Can Grief Cause Anxiety?

March 30, 2021

Anxiety is sometimes a practical and useful emotion, needed in certain situations.

Anxiety helps us prepare for the driver’s license exam or remember the things we might need to take to school or on a special trip. It also helps us stay alert to ensure our safety.

It is important to note that anxiety disorders are one of the most common mental health disorders.

Moreover, any person with an anxiety disorder will experience grief at some point in their life.

So, what exactly is anxiety? At its core, anxiety is the fear of something, real or imagined.

Specifically, anxiety arises from thoughts about events that are not necessarily occurring in the present, or that may never occur.

Anxiety is part of our basic makeup. Experiencing physical pain or sensation generates a fear-based thought or memory. Conversely, you may have a fear-based thought that generates a physical sensation.

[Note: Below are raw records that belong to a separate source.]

ecoli_k12_genome (kshitijtandon/fisabio-gapseq-workshop): formaldehyde assimilation II (assimilatory RuMP Cycle)
Organism: an organism or community that the file does not name
33 reactions and 10 genes.

- D-fructose-1-phosphate ⇌ Glycerone-phosphate + D-Glyceraldehyde in the cytosol. D-Fructose 1-phosphate D-glyceraldehyde-3-phosphate-lyase (EC 4.1.2.13, 4.1.2.7), encoded by NP_416600.4.
- D-fructose-1,6-bisphosphate ⇌ Glycerone-phosphate + Glyceraldehyde3-phosphate in the cytosol. D-fructose-1,6-bisphosphate D-glyceraldehyde-3-phosphate-lyase (glycerone-phosphate-forming) (EC 4.1.2.13, 4.1.2.7), encoded by NP_416600.4.
- Sedoheptulose 1,7-bisphosphate ⇌ Glycerone-phosphate + D-Erythrose4-phosphate in the cytosol. Sedoheptulose 1,7-bisphosphate D-glyceraldehyde-3-phosphate-lyase (EC 4.1.2.13, 4.1.2.7), encoded by NP_416600.4.
- 1,6-di-O-phosphonato-beta-D-fructofuranose ⇌ Glycerone-phosphate + Glyceraldehyde3-phosphate in the cytosol. beta-D-fructose-1,6-bisphosphate D-glyceraldehyde-3-phosphate-lyase (glycerone-phosphate-forming) (EC 4.1.2.13, 4.1.2.7), encoded by NP_416600.4.
- D-fructose-6-phosphate + Glyceraldehyde3-phosphate ⇌ D-Xylulose5-phosphate + D-Erythrose4-phosphate in the cytosol. D-Fructose 6-phosphate:D-glyceraldehyde-3-phosphate glycolaldehyde transferase (EC 2.2.1.1), encoded by NP_416960.1 or YP_026188.1.
- D-Ribulose5-phosphate ⇌ D-Xylulose5-phosphate in the cytosol. D-Ribulose-5-phosphate 3-epimerase (EC 5.1.3.1), encoded by NP_417845.1.
- Glyceraldehyde3-phosphate + Sedoheptulose7-phosphate ⇌ ribose-5-phosphate + D-Xylulose5-phosphate in the cytosol. Sedoheptulose-7-phosphate:D-glyceraldehyde-3-phosphate glycolaldehyde transferase (EC 2.2.1.1), encoded by NP_416960.1 or YP_026188.1.
- ribose-5-phosphate ⇌ D-Ribulose5-phosphate in the cytosol. D-ribose-5-phosphate aldose-ketose-isomerase (EC 5.3.1.6), encoded by NP_417389.1.
- alpha-D-Ribose 5-phosphate ⇌ D-Ribulose5-phosphate in the cytosol. D-ribose-5-phosphate aldose-ketose-isomerase (EC 5.3.1.6), encoded by NP_417389.1.
- ribose-5-phosphate + Aminofructose 6-phosphate ⇌ Sedoheptulose7-phosphate + Iminoerythrose 4-phosphate in the cytosol. sedoheptulose-7-phosphate:D-glyceraldehyde-3-phosphate glycolaldehydetransferase (EC 2.2.1.1), encoded by NP_416960.1 or YP_026188.1.
- Glyceraldehyde3-phosphate + Sedoheptulose7-phosphate ⇌ D-fructose-6-phosphate + D-Erythrose4-phosphate in the cytosol. sedoheptulose-7-phosphate:D-glyceraldehyde-3-phosphate glyceronetransferase (EC 2.2.1.2), encoded by NP_414549.1 or NP_416959.1.
- ATP + D-fructose-6-phosphate → H+ + ADP + D-fructose-1,6-bisphosphate in the cytosol. ATP:D-fructose-6-phosphate 1-phosphotransferase (EC 2.7.1.11), encoded by NP_418351.1.
- CTP + D-fructose-6-phosphate → H+ + CDP + D-fructose-1,6-bisphosphate in the cytosol. CTP:D-fructose-6-phosphate 1-phosphotransferase (EC 2.7.1.11), encoded by NP_418351.1.
- UTP + D-fructose-6-phosphate → H+ + UDP + D-fructose-1,6-bisphosphate in the cytosol. UTP:D-fructose-6-phosphate 1-phosphotransferase (EC 2.7.1.11), encoded by NP_418351.1.
- ITP + D-fructose-6-phosphate → H+ + IDP + D-fructose-1,6-bisphosphate in the cytosol. ITP:D-fructose-6-phosphate 1-phosphotransferase (EC 2.7.1.11), encoded by NP_418351.1.
- Glyceraldehyde3-phosphate + 6-O-phosphonato-beta-D-fructofuranose ⇌ D-Xylulose5-phosphate + D-Erythrose4-phosphate in the cytosol. beta-D-Fructose 6-phosphate:D-glyceraldehyde-3-phosphate glycolaldehyde transferase (EC 2.2.1.1), encoded by NP_416960.1 or YP_026188.1.
- TPP + D-Xylulose5-phosphate ⇌ Glyceraldehyde3-phosphate + 2-(1,2-Dihydroxyethyl)-TPP in the cytosol. D-xylulose-5-phosphate:thiamin diphosphate glycolaldehydetransferase (EC 2.2.1.1), encoded by NP_416960.1 or YP_026188.1.
- Glyceraldehyde3-phosphate + Sedoheptulose7-phosphate ⇌ D-Xylulose5-phosphate + alpha-D-Ribose 5-phosphate in the cytosol. Sedoheptulose-7-phosphate:D-glyceraldehyde-3-phosphate glycolaldehyde transferase (EC 2.2.1.1), encoded by NP_416960.1 or YP_026188.1.
- Aminofructose 6-phosphate + alpha-D-Ribose 5-phosphate ⇌ Sedoheptulose7-phosphate + Iminoerythrose 4-phosphate in the cytosol. sedoheptulose-7-phosphate:D-glyceraldehyde-3-phosphate glycolaldehydetransferase (EC 2.2.1.1), encoded by NP_416960.1 or YP_026188.1.
- ATP + Sedoheptulose7-phosphate → H+ + ADP + Sedoheptulose 1,7-bisphosphate in the cytosol. ATP:Sedoheptulose 7-phosphate 1-phosphotransferase (EC 2.7.1.11), encoded by NP_418351.1.
- CTP + Sedoheptulose7-phosphate → H+ + CDP + Sedoheptulose 1,7-bisphosphate in the cytosol. CTP:Sedoheptulose 7-phosphate 1-phosphotransferase (EC 2.7.1.11), encoded by NP_418351.1.
- UTP + Sedoheptulose7-phosphate → H+ + UDP + Sedoheptulose 1,7-bisphosphate in the cytosol. UTP:Sedoheptulose 7-phosphate 1-phosphotransferase (EC 2.7.1.11), encoded by NP_418351.1.
- ITP + Sedoheptulose7-phosphate → H+ + IDP + Sedoheptulose 1,7-bisphosphate in the cytosol. ITP:Sedoheptulose 7-phosphate 1-phosphotransferase (EC 2.7.1.11), encoded by NP_418351.1.
- TPP + Sedoheptulose7-phosphate ⇌ ribose-5-phosphate + 2-(1,2-Dihydroxyethyl)-TPP in the cytosol. D-Sedoheptulose-7-phosphate:thiamin diphosphate glycolaldehydetransferase (EC 2.2.1.1), encoded by NP_416960.1 or YP_026188.1.
- TPP + Sedoheptulose7-phosphate ⇌ 2-(1,2-Dihydroxyethyl)-TPP + alpha-D-Ribose 5-phosphate in the cytosol. D-Sedoheptulose-7-phosphate:thiamin diphosphate glycolaldehydetransferase (EC 2.2.1.1), encoded by NP_416960.1 or YP_026188.1.
- ATP + D-Tagatose 6-phosphate → H+ + ADP + D-Tagatose 1,6-biphosphate in the cytosol. ATP:D-tagatose-6-phosphate 1-phosphotransferase (EC 2.7.1.11), encoded by NP_416237.3 or NP_416673.1 or NP_418351.1.
- CTP + D-Tagatose 6-phosphate → H+ + CDP + D-Tagatose 1,6-biphosphate in the cytosol. CTP:D-Tagatose 6-phosphate 1-phosphotransferase (EC 2.7.1.11), encoded by NP_418351.1.
- UTP + D-Tagatose 6-phosphate → H+ + UDP + D-Tagatose 1,6-biphosphate in the cytosol. UTP:D-Tagatose 6-phosphate 1-phosphotransferase (EC 2.7.1.11), encoded by NP_418351.1.
- ITP + D-Tagatose 6-phosphate → H+ + IDP + D-Tagatose 1,6-biphosphate in the cytosol. ITP:D-Tagatose 6-phosphate 1-phosphotransferase (EC 2.7.1.11), encoded by NP_418351.1.
- CTP + 6-O-phosphonato-beta-D-fructofuranose → H+ + CDP + 1,6-di-O-phosphonato-beta-D-fructofuranose in the cytosol. CTP:D-fructose-6-phosphate 1-phosphotransferase (EC 2.7.1.11), encoded by NP_418351.1.
- UTP + 6-O-phosphonato-beta-D-fructofuranose → H+ + UDP + 1,6-di-O-phosphonato-beta-D-fructofuranose in the cytosol. UTP:D-fructose-6-phosphate 1-phosphotransferase (EC 2.7.1.11), encoded by NP_418351.1.
- ITP + 6-O-phosphonato-beta-D-fructofuranose → H+ + IDP + 1,6-di-O-phosphonato-beta-D-fructofuranose in the cytosol. ITP:D-fructose-6-phosphate 1-phosphotransferase (EC 2.7.1.11), encoded by NP_418351.1.
- ATP + 6-O-phosphonato-beta-D-fructofuranose → H+ + ADP + 1,6-di-O-phosphonato-beta-D-fructofuranose in the cytosol. ATP:D-fructose-6-phosphate 1-phosphotransferase (EC 2.7.1.11), encoded by NP_418351.1.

Feeling anxiety after a loss is totally normal, because losing someone we love makes us feel extremely emotional, lonely and overwhelmed.

The daily life that we once knew and enjoyed is turned upside down, opening the door to the fear of what life would be like without your loved one.

Feeling as though you have lost your sense of safety and security can be extremely anxiety-inducing.

What Does Anxiety Look Like?

Anxiety manifests in various ways. While it can look different for different people, it has a lot of common symptoms, many of which, I’m sure, you will recognize.

Above all, the most complicated aspect of anxiety is that it manifests as very real physical symptoms.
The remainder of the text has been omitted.